Смелость не в том, чтобы прощать: мы и так слишком многое прощаем! А это служит нам дурную службу, и вот доказательство: недаром у нас последними из людей считаются добрые слуги. Не будем этого забывать. По правде говоря, не плохо было бы как-нибудь вечерком усыпить всех добряков и во время сна раз и навсегда покончить с ними и их добротой. Наутро о ней перестанут судачить, и мы будем вольны быть злыми сколько влезет.
Но продолжаю рассказ. Лола, полуодетая, расхаживала по комнате, и тело ее все-таки казалось мне еще желанным. А роскошное тело — это всегда возможность насилия, бесценного, прямого, личного вторжения со взломом в самое сердце роскоши и богатства, причем без страха, что у тебя отнимут взятое.

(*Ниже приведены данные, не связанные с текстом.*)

KLMA 20497 M8 GLNG Golgi N linked glycosylation II sec MPOLI complex | 2 GDP-alpha-D-mannose[Golgi] + KLMA 20497 M8 GNG G1[Golgi] -> 2 GDP[Golgi] + KLMA 20497 M8 GNG G2[Golgi] | Golgi | - | - | -
KLMA 20497 M8 GLNG Golgi N linked glycosylation III sec MPoLII complex | 15.6 GDP-alpha-D-mannose[Golgi] + KLMA 20497 M8 GNG G2[Golgi] -> 15.6 GDP[Golgi] + KLMA 20497 M8 GNG G3[Golgi] | Golgi | - | - | -
KLMA 20497 M8 GLNG Golgi N linked glycosylation II sec Mnn1p Mnn2p Mnn5p complex | 2 GDP-alpha-D-mannose[Golgi] + KLMA 20497 M8 GNG G3[Golgi] -> 2 GDP[Golgi] + KLMA 20497 M8 GNG G4[Golgi] | Golgi | - | - | -
KLMA_20497_M8_GNG_G4 Mature | KLMA 20497 M8 GNG G4[Golgi] -> KLMA 20497 M8 GNG G4 mature[Golgi] | Golgi | - | - | -
KLMA 20518 M9 ERAD2B | KLMA_20518_M9_misf -> KLMA_20518_M9_misf_G1 | endoplasmic reticulum | - | - | -
KLMA 20518 M9 GPImisfoldII | KLMA_20518_M9_misf_G3 -> KLMA_20518_M9_misf_G4 | endoplasmic reticulum | - | - | -
KLMA 20518 M9 sec Cue1p Ubc6p Ubc7p Hrd1p Hrd3p Der1p complex | KLMA_20518_M9_misf_G4 -> KLMA_20518_M9_misf_G5 | endoplasmic reticulum | - | - | -
KLMA 20518 M9 ERADM2 sec Cue1p Ubc6p Ubc7p Doa10p complex | KLMA_20518_M9_misf_G4 -> KLMA_20518_M9_misf_G5 | endoplasmic reticulum | - | - | -
KLMA_20518_degradation_misfolding_c | KLMA 20518 misfolding -> KLMA 20518 subunit | cytoplasm | - | - | -
r_KLMA_20518_subunit_degradation | 570 ATP + 570 H2O + KLMA 20518 subunit -> 570 H+ + 570 ADP + 570 phosphate + 28 L-glycine + 33 L-serine + 23 L-glutamate + 10 L-glutamine + 33 L-aspartate + 19 L-alanine + 26 L-asparagine + 20 L-arginine + 25 L-threonine + 5 L-cysteine + 16 L-tryptophan + 10 L-methionine + 40 L-leucine + 15 L-valine + 27 L-isoleucine + 22 L-lysine + 19 L-proline + 17 L-histidine + 24 L-phenylalanine + 28 L-tyrosine | cytoplasm | - | - | -
KLMA 20518 M9 cycle accumulation | KLMA_20518_M9_misf -> KLMA_20518_M9_misf2 | endoplasmic reticulum | - | - | -
KLMA 20518 M8 GLNG Golgi N linked glycosylation I sec Och1p complex | 4 GDP-alpha-D-mannose[Golgi] + KLMA 20518 M8[Golgi] -> 4 GDP[Golgi] + KLMA 20518 M8 GNG G1[Golgi] | Golgi | - | - | -
KLMA 20518 M8 GLNG Golgi N linked glycosylation II sec MPOLI complex | 4 GDP-alpha-D-mannose[Golgi] + KLMA 20518 M8 GNG G1[Golgi] -> 4 GDP[Golgi] + KLMA 20518 M8 GNG G2[Golgi] | Golgi | - | - | -
KLMA 20518 M8 GLNG Golgi N linked glycosylation III sec MPoLII complex | 31.2 GDP-alpha-D-mannose[Golgi] + KLMA 20518 M8 GNG G2[Golgi] -> 31.2 GDP[Golgi] + KLMA 20518 M8 GNG G3[Golgi] | Golgi | - | - | -
KLMA 20518 M8 GLNG Golgi N linked glycosylation II sec Mnn1p Mnn2p Mnn5p complex | 4 GDP-alpha-D-mannose[Golgi] + KLMA 20518 M8 GNG G3[Golgi] -> 4 GDP[Golgi] + KLMA 20518 M8 GNG G4[Golgi] | Golgi | - | - | -
KLMA_20518_M8_GNG_G4 Mature | KLMA 20518 M8 GNG G4[Golgi] -> KLMA 20518 M8 GNG G4 mature[Golgi] | Golgi | - | - | -
KLMA_20518_M8_GNG_G4_mature_GLER3_final demand | KLMA_20518_mature -> KLMA_20518_folding | endoplasmic reticulum | - | - | -
KLMA_20562_ERAD2B | KLMA_20562_misf -> KLMA_20562_misf_G1 | endoplasmic reticulum | - | - | -
KLMA_20562_ER no real function3 | KLMA_20562_misf_G1 -> KLMA_20562_misf_G2 | endoplasmic reticulum | - | - | -
KLMA_20562_ER no real function4 | KLMA_20562_misf_G2 -> KLMA_20562_misf_G3 | endoplasmic reticulum | - | - | -
KLMA 20562 GPImisfoldII | KLMA_20562_misf_G3 -> KLMA_20562_misf_G4 | endoplasmic reticulum | - | - | -
KLMA_20562_Survaliancecplx formation of misfoled protein_Yos9p_Hrd3p_Hrd1p_Usa1p_Der1p | KLMA_20562_misf_G4 -> KLMA_20562_misf_G5 | endoplasmic reticulum | - | - | -
KLMA 20562 ERAD sec Dsk2p Rad23p Uba1p complex | KLMA 20562 misf G6 -> KLMA 20562 misfolding | cytoplasm | - | - | -
KLMA_20562_degradation_misfolding_c | KLMA 20562 misfolding -> KLMA 20562 subunit | cytoplasm | - | - | -
r_KLMA_20562_subunit_degradation | 318 ATP + 318 H2O + KLMA 20562 subunit -> 318 H+ + 318 ADP + 318 phosphate + 11 L-glycine + 24 L-serine + 15 L-glutamate + 13 L-glutamine + 12 L-aspartate + 12 L-alanine + 16 L-asparagine + 11 L-arginine + 19 L-threonine + 3 L-cysteine + L-tryptophan + 8 L-methionine + 17 L-leucine + 14 L-valine + 19 L-isoleucine + 10 L-lysine + 13 L-proline + 7 L-histidine + 11 L-phenylalanine + 10 L-tyrosine | cytoplasm | - | - | -
KLMA_20562_cycle_accumulation | KLMA_20562_misf -> KLMA_20562_misf2 | endoplasmic reticulum | - | - | -
KLMA_20562 Mature | KLMA_20562[Golgi] -> KLMA 20562 mature[Golgi] | Golgi | - | - | -
KLMA_20562_mature_GLER3_final demand | KLMA_20562_mature -> KLMA_20562_folding | endoplasmic reticulum | - | - | -
sec_Ypt1p_Uso1p_bug1p_Bet3p_Bet5p_Trs20p_Trs23p_Trs31p_Trs33p_complex_formation | KLMA 70054 folding [vacuole] + KLMA 70075 folding [cytoplasm] + KLMA 20651 folding [cytoplasm] + KLMA 30248 folding[Golgi] [Golgi] + KLMA_40448_folding [endoplasmic reticulum] + KLMA 50462 folding [nucleus] + KLMA_60380_folding [endoplasmic reticulum] + KLMA_20562_folding [endoplasmic reticulum] + KLMA 60239 folding [cytoplasm] -> sec_Ypt1p_Uso1p_bug1p_Bet3p_Bet5p_Trs20p_Trs23p_Trs31p_Trs33p_complex[Golgi membrane] [Golgi membrane] | several | - | - | -
KLMA_20667_DSB_PDI_II_PDI1_ERV2_Ero1p_complex Formation of folding complex with Kar2ATP and disulfide bond formation | PDI-ox + KLMA_20667_Kar2ATPcplx -> PDI + KLMA_20667_DSB | endoplasmic reticulum | - | - | -
KLMA 20667 DSB M9 GPImisfoldII | KLMA_20667_DSB_M9_misf_G3 -> KLMA_20667_DSB_M9_misf_G4 | endoplasmic reticulum | - | - | -
KLMA_20667_DSB_M9_Survaliancecplx formation of misfoled protein_Yos9p_Hrd3p_Hrd1p_Usa1p_Der1p | KLMA_20667_DSB_M9_misf_G4 -> KLMA_20667_DSB_M9_misf_G5 | endoplasmic reticulum | - | - | -
KLMA_20667_degradation_misfolding_c | KLMA 20667 misfolding -> KLMA 20667 subunit | cytoplasm | - | - | -
r_KLMA_20667_subunit_degradation | 691 ATP + 691 H2O + KLMA 20667 subunit -> 691 H+ + 691 ADP + 691 phosphate + 24 L-glycine + 41 L-serine + 43 L-glutamate + 19 L-glutamine + 42 L-aspartate + 21 L-alanine + 38 L-asparagine + 19 L-arginine + 29 L-threonine + 14 L-cysteine + 11 L-tryptophan + 9 L-methionine + 44 L-leucine + 29 L-valine + 24 L-isoleucine + 45 L-lysine + 18 L-proline + 6 L-histidine + 39 L-phenylalanine + 18 L-tyrosine | cytoplasm | - | - | -
KLMA 20667 DSB M8 GLNG Golgi N linked glycosylation I sec Och1p complex | 5 GDP-alpha-D-mannose[Golgi] + KLMA 20667 DSB M8[Golgi] -> 5 GDP[Golgi] + KLMA 20667 DSB M8 GNG G1[Golgi] | Golgi | - | - | -
KLMA 20667 DSB M8 GLNG Golgi N linked glycosylation II sec MPOLI complex | 5 GDP-alpha-D-mannose[Golgi] + KLMA 20667 DSB M8 GNG G1[Golgi] -> 5 GDP[Golgi] + KLMA 20667 DSB M8 GNG G2[Golgi] | Golgi | - | - | -
KLMA 20667 DSB M8 GLNG Golgi N linked glycosylation III sec MPoLII complex | 39 GDP-alpha-D-mannose[Golgi] + KLMA 20667 DSB M8 GNG G2[Golgi] -> 39 GDP[Golgi] + KLMA 20667 DSB M8 GNG G3[Golgi] | Golgi | - | - | -
KLMA 20667 DSB M8 GLNG Golgi N linked glycosylation II sec Mnn1p Mnn2p Mnn5p complex | 5 GDP-alpha-D-mannose[Golgi] + KLMA 20667 DSB M8 GNG G3[Golgi] -> 5 GDP[Golgi] + KLMA 20667 DSB M8 GNG G4[Golgi] | Golgi | - | - | -
KLMA_20667_DSB_M8_GNG_G4 Mature | KLMA 20667 DSB M8 GNG G4[Golgi] -> KLMA 20667 DSB M8 GNG G4 mature[Golgi] | Golgi | - | - | -
KLMA_30127 folding into v | KLMA 30127 peptide -> KLMA 30127 folding | vacuole | - | - | -
sec_Arf1p_Sec3p_Sec5p_Sec6p_Sec8p_Sec10p_Sec15p_Exo70p_Exo84p_Sec4p_Chc1p_Clc1p_complex_formation | KLMA 50522 folding [vacuole] + KLMA 60505 folding[Golgi] [Golgi] + KLMA 20264 folding [cytoplasm] + KLMA 30180 folding [cytoplasm] + KLMA 50374 folding [cytoplasm] + KLMA 70168 folding [cytoplasm] + KLMA 20081 folding [cytoplasm] + KLMA 50557 folding [cytoplasm] + KLMA 30694 folding [cytoplasm] + KLMA 30171 folding [cytoplasm] + KLMA 20078 folding [cytoplasm] + KLMA 30127 folding [vacuole] -> sec Arf1p Sec3p Sec5p Sec6p Sec8p Sec10p Sec15p Exo70p Exo84p Sec4p Chc1p Clc1p complex [cytoplasm] | several | - | - | -
KLMA_30127 Misfolding | KLMA 30127 folding -> KLMA 30127 misfolding | vacuole | - | - | -
KLMA_30127 Misfolding | KLMA 30127 misfolding -> KLMA 30127 subunit | vacuole | - | - | -
KLMA_30141_ERAD2B | KLMA_30141_misf -> KLMA_30141_misf_G1 | endoplasmic reticulum | - | - | -
KLMA_30141_ER no real function3 | KLMA_30141_misf_G1 -> KLMA_30141_misf_G2 | endoplasmic reticulum | - | - | -
KLMA_30141_ER no real function4 | KLMA_30141_misf_G2 -> KLMA_30141_misf_G3 | endoplasmic reticulum | - | - | -
KLMA 30141 GPImisfoldII | KLMA_30141_misf_G3 -> KLMA_30141_misf_G4 | endoplasmic reticulum | - | - | -
KLMA_30141_Survaliancecplx formation of misfoled protein_Yos9p_Hrd3p_Hrd1p_Usa1p_Der1p | KLMA_30141_misf_G4 -> KLMA_30141_misf_G5 | endoplasmic reticulum | - | - | -
KLMA 30141 ERAD sec Dsk2p Rad23p Uba1p complex | KLMA 30141 misf G6 -> KLMA 30141 misfolding | cytoplasm | - | - | -
KLMA_30141_degradation_misfolding_c | KLMA 30141 misfolding -> KLMA 30141 subunit | cytoplasm | - | - | -
r_KLMA_30141_subunit_degradation | 236 ATP + 236 H2O + KLMA 30141 subunit -> 236 H+ + 236 ADP + 236 phosphate + 10 L-glycine + 12 L-serine + 11 L-glutamate + 8 L-glutamine + 13 L-aspartate + 5 L-alanine + 11 L-asparagine + 13 L-arginine + 13 L-threonine + 2 L-cysteine + 2 L-tryptophan + L-methionine + 15 L-leucine + 22 L-valine + 6 L-isoleucine + 8 L-lysine + 4 L-proline + 4 L-histidine + 13 L-phenylalanine + 10 L-tyrosine | cytoplasm | - | - | -
KLMA_30141_cycle_accumulation | KLMA_30141_misf -> KLMA_30141_misf2 | endoplasmic reticulum | - | - | -
KLMA_30141 Mature | KLMA_30141[Golgi] -> KLMA 30141 mature[Golgi] | Golgi | - | - | -
KLMA_30248_ERAD2B | KLMA_30248_misf -> KLMA_30248_misf_G1 | endoplasmic reticulum | - | - | -
KLMA_30248_ER no real function3 | KLMA_30248_misf_G1 -> KLMA_30248_misf_G2 | endoplasmic reticulum | - | - | -
KLMA_30248_ER no real function4 | KLMA_30248_misf_G2 -> KLMA_30248_misf_G3 | endoplasmic reticulum | - | - | -
KLMA 30248 GPImisfoldII | KLMA_30248_misf_G3 -> KLMA_30248_misf_G4 | endoplasmic reticulum | - | - | -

Вероятно, Лола только и ждала подобного поползновения с моей стороны, чтобы выставить меня. Но проклятый голод внушал мне осторожность. Сначала пожрать! К тому же она без остановки рассказывала мне о всякой ерунде из своей жизни. Честное слово, мир надо бы закрыть на срок в два-три поколения самое меньшее, чтобы не осталось никаких врак и россказней. Так, чтобы нечего было наболтать друг другу. Потом Лола принялась расспрашивать меня, что я думаю о ее Америке. Я не скрыл, что дошел до такого ничтожества и страха, когда боишься всего и вся, а что касается ее страны, она страшит меня еще больше, чем вся совокупность явных, тайных и непредвиденных опасностей, с которыми я в ней столкнулся, и страшит в первую очередь своим чудовищным равнодушием ко мне — в нем-то она и олицетворена для меня.
Еще я признался Лоле, что вынужден зарабатывать себе на хлеб, а значит, должен побыстрее избавиться от разных фанаберий. В этом смысле я изрядно запоздал и буду ей очень признателен, если она отрекомендует меня какому-нибудь работодателю из числа своих знакомых. Только бы поскорей! Меня устроит самое мизерное жалованье. И тут я наплел кучу всякого любезного вздора. Лола довольно неласково отнеслась к моей смиренной просьбе, сочтя ее, видимо, недостаточно скромной. Она разом обескуражила меня. Она не знает никого, совершенно никого, кто мог бы предоставить мне работу или помочь, отрезала она. Пришлось снова перевести разговор на жизнь вообще и ее собственную в частности.
Так мы и сидели, морально и физически шпионя друг за другом, когда в квартиру позвонили и в комнату сразу же, без паузы, ввалились четыре женщины, намазанные, рыжие, дебелые — сплошное мясо, драгоценности и фамильярность. Лола не очень внятно представила меня (ей явно было неловко) и попыталась куда-то увести их, но они из духа противоречия все вместе занялись мной и принялись выкладывать то, что им было известно о Европе. Европа — запущенный сад, набитый никчемными дураками, скупыми и свихнувшимися на эротике. С языка у них не сходили знаменитый бордель Шабане и Дом инвалидов
[47]
.
Лично я ни разу не был ни в первом, ни во втором. В одном брали слишком дорого, до другого было слишком далеко. Я автоматически ответил на это порывом усталого патриотизма, еще более глупым, чем обычно в таких случаях. Я с горячностью стал уверять, что их город приводит меня в отчаяние.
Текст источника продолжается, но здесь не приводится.